In Other news they've decided I am special enough to start shooting up insulin although some special long lasting stuff so I can just take a hit once a day and that will supplement the metaformin/glucophage I'm currently trying to get my body to tollerate. They're also getting me a fancy skin patch based glucose meter that will just work all the time.
So soon I'll not only have to stab myself in the fingers every day but also in the stomach. Not sure what Carpenter Brut track they will recommend for that part.
Well this is just getting weird. Turbo Killer was the concept pitch for Blood Machines (basically, the "if we can do this for a song, think what we could do with an album")

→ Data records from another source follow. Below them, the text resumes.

AGORA 1.03 Brochothrix thermosphacta DSM 20171 = FSL F6-1036: Arginine and proline metabolism
Organism: Brochothrix thermosphacta DSM 20171 = FSL F6-1036
24 reactions and 20 genes.

1. 1-Pyrroline-4-hydroxy-2-carboxylate aminohydrolase (decyclizing)
   1-Pyrroline-4-hydroxy-2-carboxylate + Water + proton <-> 2,5-Dioxopentanoate + Ammonium  (cytosol)
   Genes: g.240107.CDS.1441

2. N-acetylornithine carbamoyltransferase
   N(2)-acetyl-L-ornithine + Carbamoyl phosphate -> N-Acetyl-L-citrulline + hydrogenphosphate  (cytosol)
   Genes: g.240107.CDS.2319

3. acetylornithine transaminase, EC 2.6.1.11
   N(2)-acetyl-L-ornithine + 2-Oxoglutarate <-> 2-acetamido-5-oxopentanoate + L-glutamate(1-)  (cytosol)
   Genes: g.240107.CDS.829

4. glutamate 5-kinase, EC 2.7.2.11
   ATP + L-glutamate(1-) -> ADP + L-Glutamate 5-phosphate  (cytosol)
   Genes: g.240107.CDS.684

5. Glutamate-5-semialdehyde dehydrogenase, reversible
   L-Glutamate 5-phosphate + proton + Nicotinamide adenine dinucleotide phosphate - reduced <-> L-Glutamate 5-semialdehyde + Nicotinamide adenine dinucleotide phosphate + hydrogenphosphate  (cytosol)
   Genes: g.240107.CDS.226

6. ornithine transacetylase, EC 2.3.1.35
   N(2)-acetyl-L-ornithine + L-glutamate(1-) <-> N-acetyl-L-glutamate(2-) + Ornithine  (cytosol)
   Genes: g.240107.CDS.508

7. acetylglutamate kinase, EC 2.7.2.8
   N-acetyl-L-glutamate(2-) + ATP -> N-acetyl-L-gamma-glutamyl phosphate(3-) + ADP  (cytosol)
   Genes: g.240107.CDS.952 or g.240107.CDS.952

8. putative succinylornthine synthesis (hypothetical reaction)
   Ornithine + Succinate -> Water + N2-Succinyl-L-ornithine  (cytosol)

9. N-succinyl-L-ornithine transcarbamylase
   Carbamoyl phosphate + N2-Succinyl-L-ornithine -> hydrogenphosphate + N-succinyl-L-citrulline  (cytosol)

10. N-succinyl-L-citrulline desuccinylase (spontaneous)
   Water + N-succinyl-L-citrulline -> L-citrulline + proton + Succinate  (cytosol)

11. N-(omega)-Hydroxyarginine,NADPH:oxygen oxidoreductase (nitric-oxide-forming)
   Nicotinamide adenine dinucleotide phosphate - reduced + 2 N-(omega)-Hydroxyarginine + 2 O2 <-> 2 L-citrulline + 2 Water + proton + Nicotinamide adenine dinucleotide phosphate + 2 Nitric oxide  (cytosol)
   Genes: g.240107.CDS.285

12. amidase, EC 3.5.1.4
   4-Guanidinobutanamide + Water -> 4-Guanidinobutanoate + Ammonium  (cytosol)
   Genes: g.240107.CDS.457

13. amidase, EC 3.5.1.11, 3.5.1.4
   Water + 2-Phenylacetamide -> Ammonium + phenylacetate  (cytosol)
   Genes: g.240107.CDS.457

14. amidase, EC 3.5.1.4
   Acetamide + Water -> acetate + Ammonium  (cytosol)
   Genes: g.240107.CDS.457

15. amidase, EC 3.5.1.4
   Acrylamide + Water -> acrylate + Ammonium  (cytosol)
   Genes: g.240107.CDS.457

16. L-Erythro-4-Hydroxyglutamate:2-Oxoglutarate Aminotransferase, EC 2.6.1.23
   2-Oxoglutarate + erythro-4-hydroxy-L-glutamate(1-) -> 4-hydroxy-2-oxoglutarate(2-) + L-glutamate(1-)  (cytosol)
   Genes: g.240107.CDS.1662 or g.240107.CDS.2346 or g.240107.CDS.847 or g.240107.CDS.2330 or g.240107.CDS.1359 or g.240107.CDS.1093 or g.240107.CDS.781

17. gamma-glutamyl-gamma aminobutyric acid dehydrogenase, EC 1.2.1.-
   gamma-glutamyl-gamma-butyraldehyde + Water + Nicotinamide adenine dinucleotide phosphate <-> gamma-glutamyl-gamma aminobutyric acid + 2 proton + Nicotinamide adenine dinucleotide phosphate - reduced  (cytosol)
   Genes: g.240107.CDS.1873

18. Gamma-glutamyl-gamma aminobutyric acid dehydrogenase, NAD
   gamma-glutamyl-gamma-butyraldehyde + Water + Nicotinamide adenine dinucleotide <-> gamma-glutamyl-gamma aminobutyric acid + 2 proton + Nicotinamide adenine dinucleotide - reduced  (cytosol)
   Genes: g.240107.CDS.1873

19. methylthioadenosine nucleosidase, EC 3.2.2.16, 3.2.2.9
   5-Methylthioadenosine + Water -> 5-Methylthio-D-ribose + Adenine  (cytosol)
   Genes: g.240107.CDS.1185 and g.240107.CDS.1185

20. Nitric Oxide Synthase (Intermediate Forming), EC 1.14.13.39
   L-argininium(1+) + proton + Nicotinamide adenine dinucleotide phosphate - reduced + O2 -> Water + Nicotinamide adenine dinucleotide phosphate + N-(omega)-Hydroxyarginine  (cytosol)
   Genes: g.240107.CDS.285

21. L-ProlineNADP+ 5-oxidoreductase
   Nicotinamide adenine dinucleotide phosphate + L-proline <-> 1-Pyrroline-5-carboxylate + 2 proton + Nicotinamide adenine dinucleotide phosphate - reduced  (cytosol)
   Genes: g.240107.CDS.469

22. L-ProlineNAD+ 5-Oxidoreductase, EC 1.5.1.2, 1.5.99.8
   Nicotinamide adenine dinucleotide + L-proline -> 1-Pyrroline-5-carboxylate + 2 proton + Nicotinamide adenine dinucleotide - reduced  (cytosol)
   Genes: g.240107.CDS.469

23. Spermidine acetyltransferase, EC 2.3.1.57
   Acetyl-CoA + Spermidine -> N(1)-acetylspermidinium(2+) + Coenzyme A + proton  (cytosol)
   Genes: g.240107.CDS.1731

24. Spermidine acetyltransferase (N8), EC 2.3.1.57, 2.6.1.29
   Acetyl-CoA + Spermidine -> Coenzyme A + proton + N(8)-acetylspermidinium(2+)  (cytosol)
   Genes: g.240107.CDS.1731

Genes: g.240107.CDS.1441, g.240107.CDS.952, g.240107.CDS.2319, g.240107.CDS.829, g.240107.CDS.457, g.240107.CDS.1662, g.240107.CDS.2346, g.240107.CDS.847, g.240107.CDS.2330, g.240107.CDS.1359, g.240107.CDS.1093, g.240107.CDS.781, g.240107.CDS.226, g.240107.CDS.1873, g.240107.CDS.684, g.240107.CDS.1185, g.240107.CDS.285, g.240107.CDS.508, g.240107.CDS.469, g.240107.CDS.1731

At this point I cannot help but think that perhaps the blame for all this can be laid at Carpenter Bruts feet, and I ned to update soem of my playlists quite quickly...
It all makes sense now it wasn't all that cake it was Carpenter Brut all along!

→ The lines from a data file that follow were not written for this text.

Valine, leucine and isoleucine biosynthesis in Ruminococcus bromii
Subsystem of Ruminococcus_bromii (ChildrenGutMicrobialGEMs), a genome-scale metabolic model of Ruminococcus bromii. It holds 9 reactions.

1. 3-Carboxy-3-hydroxy-4-methylpentanoate 3-methyl-2-oxobutanoate-lyase (rxn00902), EC 2.3.3.13
   Acetyl-CoA + H2O + 3-Methyl-2-oxobutanoate -> H+ + CoA + 2-Isopropylmalate  (cyrosol)

2. 2-Isopropylmalate hydro-lyase (rxn02789), EC 4.2.1.33
   2-Isopropylmalate <-> H2O + 2-Isopropylmaleate  (cyrosol)

3. 3-Isopropylmalate hydro-lyase (rxn02811), EC 4.2.1.33
   3-Isopropylmalate <-> H2O + 2-Isopropylmaleate  (cyrosol)

4. 2 3 Dihydroxy 3 methylpentanoate hydro lyase (rxn03437), EC 4.2.1.9
   2,3-Dihydroxy-3-methylvalerate -> H2O + 3MOP  (cyrosol)

5. 3-Isopropylmalate:NAD+ oxidoreductase (rxn03062), EC 1.1.1.85
   NAD + 3-Isopropylmalate <-> H+ + NADH + 2-isopropyl-3-oxosuccinate  (cyrosol)

6. 2-Oxo-4-methyl-3-carboxypentanoate decarboxylation (rxn01208)
   H+ + 2-isopropyl-3-oxosuccinate -> CO2 + 4MOP  (cyrosol)
   Genes: unknown gene

7. 2 3 Dihydroxy 3 methylpentanoate NADP oxidoreductase (rxn03435), EC 1.1.1.86
   NADP + 2,3-Dihydroxy-3-methylvalerate <-> H+ + NADPH + (R)-3-Hydroxy-3-methyl-2-oxopentanoate  (cyrosol)

8. (S)-2-Aceto-2-hydroxybutanoate:NADP+ oxidoreductase (isomerizing) (rxn03436), EC 1.1.1.86
   2-Aceto-2-hydroxybutanoate <-> (R)-3-Hydroxy-3-methyl-2-oxopentanoate  (cyrosol)

9. 2 3 Dihydroxy 3 methylbutanoate NADP oxidoreductase (rxn03068), EC 1.1.1.86
   NADP + 2,3-Dihydroxy-isovalerate <-> H+ + NADPH + 2-Oxo-3-hydroxyisovalerate  (cyrosol)
One subsystem of AGORA2 Acinetobacter baumannii ABNIH5, a genome-scale metabolic model of Acinetobacter baumannii ABNIH5, version 2.01: 16 reactions and 14 genes.

reaction | equation | compartment | EC | gene rule | PMID
Deoxyribokinase | ATP + 2-deoxy-D-ribose -> 2-deoxy-D-ribose 5-phosphate(2-) + ADP + H+ | cytosol | 2.7.1.15 | Acinetobacter_baumannii_ABNIH5__.RAST.CDS.3218 | -
Sedoheptulose 1,7-bisphosphate D-glyceraldehyde-3-phosphate-lyase | Sedoheptulose 1,7-bisphosphate <-> Dihydroxyacetone phosphate + D-Erythrose 4-phosphate | cytosol | 4.1.2.13 | Acinetobacter_baumannii_ABNIH5__.RAST.CDS.343 | -
Transaldolase | Glyceraldehyde 3-phosphate + Sedoheptulose 7-phosphate <-> D-Erythrose 4-phosphate + D-Fructose 6-phosphate | cytosol | 2.2.1.2 | 1094469.3.1182_41.peg | -
Transketolase | D-Erythrose 4-phosphate + D-xylulose 5-phosphate(2-) <-> D-Fructose 6-phosphate + Glyceraldehyde 3-phosphate | cytosol | 2.2.1.1 | 1094469.3.2509_44.peg or 1094469.3.2510_43.peg or 1094469.3.551_42.peg | -
2-dehydro-3-deoxy-D-gluconate-6-phosphate | 2-Dehydro-3-deoxy-D-gluconate 6-phosphate <-> Glyceraldehyde 3-phosphate + Pyruvate | cytosol | 4.1.2.14 | 1094469.3.957_1.peg | -
Transketolase | alpha-D-Ribose 5-phosphate + D-xylulose 5-phosphate(2-) <-> Glyceraldehyde 3-phosphate + Sedoheptulose 7-phosphate | cytosol | 2.2.1.1 | 1094469.3.2509_44.peg or 1094469.3.2510_43.peg or 1094469.3.551_42.peg | -
Glucose dehydrogenase (ubiquinone-8 as acceptor), periplasmatic | D-glucose [periplasm] + H2O [periplasm] + Ubiquinone-8 [cytosol] -> D-gluconate [periplasm] + H+ [periplasm] + Ubiquinol-8 [cytosol] | several | - | - | -
gluconokinase | ATP + D-gluconate -> 6-Phospho-D-gluconate + ADP + H+ | cytosol | 2.7.1.12 | Acinetobacter_baumannii_ABNIH5__.RAST.CDS.996 | -
6-phosphogluconate dehydratase | 6-Phospho-D-gluconate -> 2-Dehydro-3-deoxy-D-gluconate 6-phosphate + H2O | cytosol | 4.2.1.12 | 1094469.3.956_2.peg | -
beta-D-Glucose:quinone 1-oxoreductase (menaquinone) | beta D-glucose + Menaquinone 8 <-> Gluconolactone + Menaquinol 8 | cytosol | - | 1094469.3.2744_17.peg | -
beta-D-Glucose:quinone 1-oxoreductase (ubiquinone), irreversible | beta D-glucose + Ubiquinone-8 -> Gluconolactone + Ubiquinol-8 | cytosol | - | 1094469.3.2744_17.peg | -
Phosphopentomutase | alpha-D-Ribose 1-phosphate <-> alpha-D-Ribose 5-phosphate | cytosol | 5.4.2.-, 5.4.2.2, 5.4.2.7 | - | -
Phosphoribosylpyrophosphate Synthetase | ATP + alpha-D-Ribose 5-phosphate <-> AMP + H+ + 5-Phospho-alpha-D-ribose 1-diphosphate | cytosol | 2.7.6.1 | Acinetobacter_baumannii_ABNIH5__.RAST.CDS.2520 or Acinetobacter_baumannii_ABNIH5__.RAST.CDS.2503 | -
Ribose-5-Phosphate Isomerase | alpha-D-Ribose 5-phosphate <-> D-ribulose 5-phosphate(2-) | cytosol | 5.3.1.6 | 1094469.3.3115_39.peg | -
Ribulose 5-Phosphate 3-Epimerase | D-ribulose 5-phosphate(2-) <-> D-xylulose 5-phosphate(2-) | cytosol | 5.1.3.1 | Acinetobacter_baumannii_ABNIH5__.RAST.CDS.3442 | -
Ribokinase | ATP + D-ribose -> ADP + H+ + alpha-D-Ribose 5-phosphate | cytosol | 2.7.1.15 | Acinetobacter_baumannii_ABNIH5__.RAST.CDS.3218 | -

Genes: Acinetobacter_baumannii_ABNIH5__.RAST.CDS.3218, 1094469.3.957_1.peg, 1094469.3.956_2.peg, Acinetobacter_baumannii_ABNIH5__.RAST.CDS.343, Acinetobacter_baumannii_ABNIH5__.RAST.CDS.996, 1094469.3.2744_17.peg, Acinetobacter_baumannii_ABNIH5__.RAST.CDS.2520, Acinetobacter_baumannii_ABNIH5__.RAST.CDS.2503, Acinetobacter_baumannii_ABNIH5__.RAST.CDS.3442, 1094469.3.3115_39.peg, 1094469.3.1182_41.peg, 1094469.3.2509_44.peg, 1094469.3.2510_43.peg, 1094469.3.551_42.peg

Subsystem: Pentose phosphate pathway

Mate, are you just collecting medicines that need things prodded into you? Morphine next?
I went to the diabetes specialist office today to get the continuous glucose monitor and learn how to jam a needle in my stomach.

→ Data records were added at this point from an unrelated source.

Kidney_PYDXNtr | Kidney_pydxn [extracellular space] ⇌ Kidney_pydxn [cytosol] | several | - | - | -
Kidney_EX_pydxn(e)_[u] | Kidney_pydxn [extracellular space] → pydxn [compartment u] | several | - | - | -
Kidney_EX_pydxn(e)_[bcK] | Kidney_pydxn [extracellular space] → Kidney_pydxn [bcK] | several | - | - | -
Kidney_EX_pydxn[bcK]_[bc] | Kidney_pydxn [bcK] → pydxn [bc] | several | - | - | -
Muscle_EX_pydxn(e)_[bc] | Muscle_pydxn [extracellular space] ⇌ pydxn [bc] | several | - | - | -
Skin_EX_pydxn(e)_[bc] | Skin_pydxn [extracellular space] ⇌ pydxn [bc] | several | - | - | -
Retina_EX_pydxn(e)_[bc] | Retina_pydxn [extracellular space] ⇌ pydxn [bc] | several | - | - | -
Agland_EX_pydxn(e)_[bc] | Agland_pydxn [extracellular space] ⇌ pydxn [bc] | several | - | - | -
Thyroidgland_EX_pydxn(e)_[bc] | Thyroidgland_pydxn [extracellular space] ⇌ pydxn [bc] | several | - | - | -
Stomach_EX_pydxn(e)_[bc] | Stomach_pydxn [extracellular space] ⇌ pydxn [bc] | several | - | - | -
Monocyte_EX_pydxn(e)_[bc] | Monocyte_pydxn [extracellular space] ⇌ pydxn [bc] | several | - | - | -
RBC_EX_pydxn(e)_[bc] | RBC_pydxn [extracellular space] ⇌ pydxn [bc] | several | - | - | -
BBB_PYDXN[CSF]upt | pydxn [bc] → pydxn [csf] | several | - | - | -
Brain_EX_pydxn(e)_[csf] | Brain_pydxn [extracellular space] ⇌ pydxn [csf] | several | - | - | -
BBB_PYDXN[CSF]exp | pydxn [csf] → pydxn [bc] | several | - | - | -
Lung_EX_pydxn(e)_[bc] | Lung_pydxn [extracellular space] ⇌ pydxn [bc] | several | - | - | -
Testis_EX_pydxn(e)_[bc] | Testis_pydxn [extracellular space] ⇌ pydxn [bc] | several | - | - | -
Prostate_EX_pydxn(e)_[bc] | Prostate_pydxn [extracellular space] ⇌ pydxn [bc] | several | - | - | -
CD4Tcells_EX_pydxn(e)_[bc] | CD4Tcells_pydxn [extracellular space] ⇌ pydxn [bc] | several | - | - | -
Nkcells_EX_pydxn(e)_[bc] | Nkcells_pydxn [extracellular space] ⇌ pydxn [bc] | several | - | - | -
Scord_EX_pydxn(e)_[csf] | Scord_pydxn [extracellular space] ⇌ pydxn [csf] | several | - | - | -
sIEC_EX_rib_D(e)_[bc] | sIEC_rib_D [extracellular space] → rib_D [bc] | several | - | - | -
Liver_EX_rib_D(e)_[bc] | Liver_rib_D [extracellular space] ⇌ rib_D [bc] | several | - | - | -
Pancreas_EX_rib_D(e)_[bc] | rib_D [bc] → Pancreas_rib_D [extracellular space] | several | - | - | -
Pancreas_RIBt | Pancreas_rib_D [extracellular space] ⇌ Pancreas_rib_D [cytosol] | several | - | - | -
Pancreas_RIBt[luP] | Pancreas_rib_D [luP] ⇌ Pancreas_rib_D [cytosol] | several | - | - | -
Kidney_EX_rib_D(e)_[bc] | rib_D [bc] → Kidney_rib_D [extracellular space] | several | - | - | -
Kidney_RIBt | Kidney_rib_D [extracellular space] ⇌ Kidney_rib_D [cytosol] | several | - | - | -
Kidney_EX_rib_D(e)_[u] | Kidney_rib_D [extracellular space] → rib_D [compartment u] | several | - | - | -
Kidney_EX_rib_D(e)_[bcK] | Kidney_rib_D [extracellular space] → Kidney_rib_D [bcK] | several | - | - | -
Kidney_EX_rib_D[bcK]_[bc] | Kidney_rib_D [bcK] → rib_D [bc] | several | - | - | -
Spleen_EX_rib_D(e)_[bc] | Spleen_rib_D [extracellular space] ⇌ rib_D [bc] | several | - | - | -
Lung_EX_rib_D(e)_[bc] | Lung_rib_D [extracellular space] ⇌ rib_D [bc] | several | - | - | -
Muscle_EX_rib_D(e)_[bc] | Muscle_rib_D [extracellular space] ⇌ rib_D [bc] | several | - | - | -
Skin_EX_rib_D(e)_[bc] | Skin_rib_D [extracellular space] ⇌ rib_D [bc] | several | - | - | -
Heart_EX_rib_D(e)_[bc] | Heart_rib_D [extracellular space] ⇌ rib_D [bc] | several | - | - | -
Agland_EX_rib_D(e)_[bc] | Agland_rib_D [extracellular space] ⇌ rib_D [bc] | several | - | - | -
Thyroidgland_EX_rib_D(e)_[bc] | Thyroidgland_rib_D [extracellular space] ⇌ rib_D [bc] | several | - | - | -
Pthyroidgland_EX_rib_D(e)_[bc] | Pthyroidgland_rib_D [extracellular space] ⇌ rib_D [bc] | several | - | - | -
RBC_EX_rib_D(e)_[bc] | RBC_rib_D [extracellular space] ⇌ rib_D [bc] | several | - | - | -
BBB_RIB_D[CSF]upt | rib_D [bc] → rib_D [csf] | several | - | - | -
Brain_EX_rib_D(e)_[csf] | Brain_rib_D [extracellular space] ⇌ rib_D [csf] | several | - | - | -
BBB_RIB_D[CSF]exp | rib_D [csf] → rib_D [bc] | several | - | - | -
Stomach_EX_rib_D(e)_[bc] | Stomach_rib_D [extracellular space] ⇌ rib_D [bc] | several | - | - | -
Testis_EX_rib_D(e)_[bc] | Testis_rib_D [extracellular space] ⇌ rib_D [bc] | several | - | - | -
Bcells_EX_rib_D(e)_[bc] | Bcells_rib_D [extracellular space] ⇌ rib_D [bc] | several | - | - | -
CD4Tcells_EX_rib_D(e)_[bc] | CD4Tcells_rib_D [extracellular space] ⇌ rib_D [bc] | several | - | - | -
Scord_EX_rib_D(e)_[csf] | Scord_rib_D [extracellular space] ⇌ rib_D [csf] | several | - | - | -
sIEC_EX_sprm(e)_[bc] | sIEC_sprm [extracellular space] → sprm [bc] | several | - | - | -
Kidney_EX_sprm(e)_[bc] | sprm [bc] → Kidney_sprm [extracellular space] | several | - | - | -
Kidney_EX_sprm(e)_[u] | Kidney_sprm [extracellular space] → sprm [compartment u] | several | - | - | -
Kidney_EX_sprm(e)_[bcK] | Kidney_sprm [extracellular space] → Kidney_sprm [bcK] | several | - | - | -
Kidney_EX_sprm[bcK]_[bc] | Kidney_sprm [bcK] → sprm [bc] | several | - | - | -
Muscle_EX_sprm(e)_[bc] | Muscle_sprm [extracellular space] ⇌ sprm [bc] | several | - | - | -
RBC_EX_sprm(e)_[bc] | RBC_sprm [extracellular space] ⇌ sprm [bc] | several | - | - | -
BBB_SPRM[CSF]upt | sprm [bc] → sprm [csf] | several | - | - | -
BBB_SPRM[CSF]exp | sprm [csf] → sprm [bc] | several | - | - | -
Testis_EX_sprm(e)_[bc] | Testis_sprm [extracellular space] ⇌ sprm [bc] | several | - | - | -
sIEC_EX_thymd(e)_[bc] | sIEC_thymd [extracellular space] → thymd [bc] | several | - | - | -
Liver_EX_thymd(e)_[bc] | Liver_thymd [extracellular space] ⇌ thymd [bc] | several | - | - | -
Gall_EX_thymd(e)_[bc] | thymd [bc] → Gall_thymd [extracellular space] | several | - | - | -
Gall_THYMDt1 | Gall_thymd [extracellular space] → Gall_thymd [cytosol] | several | - | SLC29A2 or SLC29A1 | -
Pancreas_EX_thymd(e)_[bc] | thymd [bc] → Pancreas_thymd [extracellular space] | several | - | - | -
Kidney_EX_thymd(e)_[bc] | thymd [bc] → Kidney_thymd [extracellular space] | several | - | - | -
Kidney_THYMDt1 | Kidney_thymd [extracellular space] → Kidney_thymd [cytosol] | several | - | SLC29A2 or SLC29A1 | -
Kidney_EX_thymd(e)_[u] | Kidney_thymd [extracellular space] → thymd [compartment u] | several | - | - | -
Kidney_EX_thymd(e)_[bcK] | Kidney_thymd [extracellular space] → Kidney_thymd [bcK] | several | - | - | -
Kidney_EX_thymd[bcK]_[bc] | Kidney_thymd [bcK] → thymd [bc] | several | - | - | -
Muscle_EX_thymd(e)_[bc] | Muscle_thymd [extracellular space] ⇌ thymd [bc] | several | - | - | -
Heart_EX_thymd(e)_[bc] | Heart_thymd [extracellular space] ⇌ thymd [bc] | several | - | - | -
Agland_EX_thymd(e)_[bc] | Agland_thymd [extracellular space] ⇌ thymd [bc] | several | - | - | -
Thyroidgland_EX_thymd(e)_[bc] | Thyroidgland_thymd [extracellular space] ⇌ thymd [bc] | several | - | - | -
Testis_EX_thymd(e)_[bc] | Testis_thymd [extracellular space] ⇌ thymd [bc] | several | - | - | -
Prostate_EX_thymd(e)_[bc] | Prostate_thymd [extracellular space] ⇌ thymd [bc] | several | - | - | -
Bcells_EX_thymd(e)_[bc] | Bcells_thymd [extracellular space] ⇌ thymd [bc] | several | - | - | -
CD4Tcells_EX_thymd(e)_[bc] | CD4Tcells_thymd [extracellular space] ⇌ thymd [bc] | several | - | - | -
Nkcells_EX_thymd(e)_[bc] | Nkcells_thymd [extracellular space] ⇌ thymd [bc] | several | - | - | -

The CGM is this little disc sensor you affix to the back of the arm and it does what it says it continuously monitors the glucose in the blood or some fluid I'm not sure it actually monitors blood. So you don't need to feed the blood machine twice a day (except if it reads low in which case the finger stabber 9000 is required to confirm since the CGM is operates at a lag and has slightly less accuracy so in that instance where you may be dangerously low you need to confirm to know what to do and how many donuts you need to shotgun to get those blood sugars back up) and like its name it is monitoring all the time day and night rather than the snapshots the blood machine generates so you can get a better idea of what is going on in terms of how your sugar levels react to meds food exercise and so on. Each sensor is supposed to last for 14 days assuming it stays stuck on for that time (apparently they sometimes fall off prematurely)
The guy showed me the device in it's holder applicator its a little disk about 2cm across maybe 3mm thick with a gasket of sticky bandage material around it in a ring and then a massive needle in the middle of it bigger than the stabber and bigger than the actual needles they gave me for insulin injections which I will say put me off a little. The guy taking me through the procedure said most people are a little put off on seeing the interior of that device.
The needle was probably a few cms long which I guess isn't the longest needle but when you are set to jam it into the back of your arm it is a bit worrying. The sensor widget comes in a little round attacher applicator mechanism a cylinder with a sort of spring loaded ring around a cavity with the aforementioned needle and disk in it. You put the device on the back of your arm and then press it down and it then plunges its way into the flesh and anchors itself with some sticking plaster stuff. Then you can connect to it with your phone it's bluetooth the app shows a graph of the levels and you can have the data automatically forwarded to your medical team.
The CGM was surprisingly painless going in and so far has stayed attached but then its only day one of 14 so we'll see. I did wonder after looking at it if I should have shaved the area of my arm before stabbifying. Now I get to obsessively watch a graph go up and down.
While I was there they went over my numbers from the blood machine and they've been trending somewhat down over the last few weeks which is encouraging. They even dropped the dose of insulin I should start with given the numbers are good and perhaps I can even get to the point where instead of insulin pills will be good so I'm feeling positive about the changes I've made thus far in diet and exercise.
So with this new medical implant I'm now more machine than man and my blood maybe less syrup than it was before so good progress.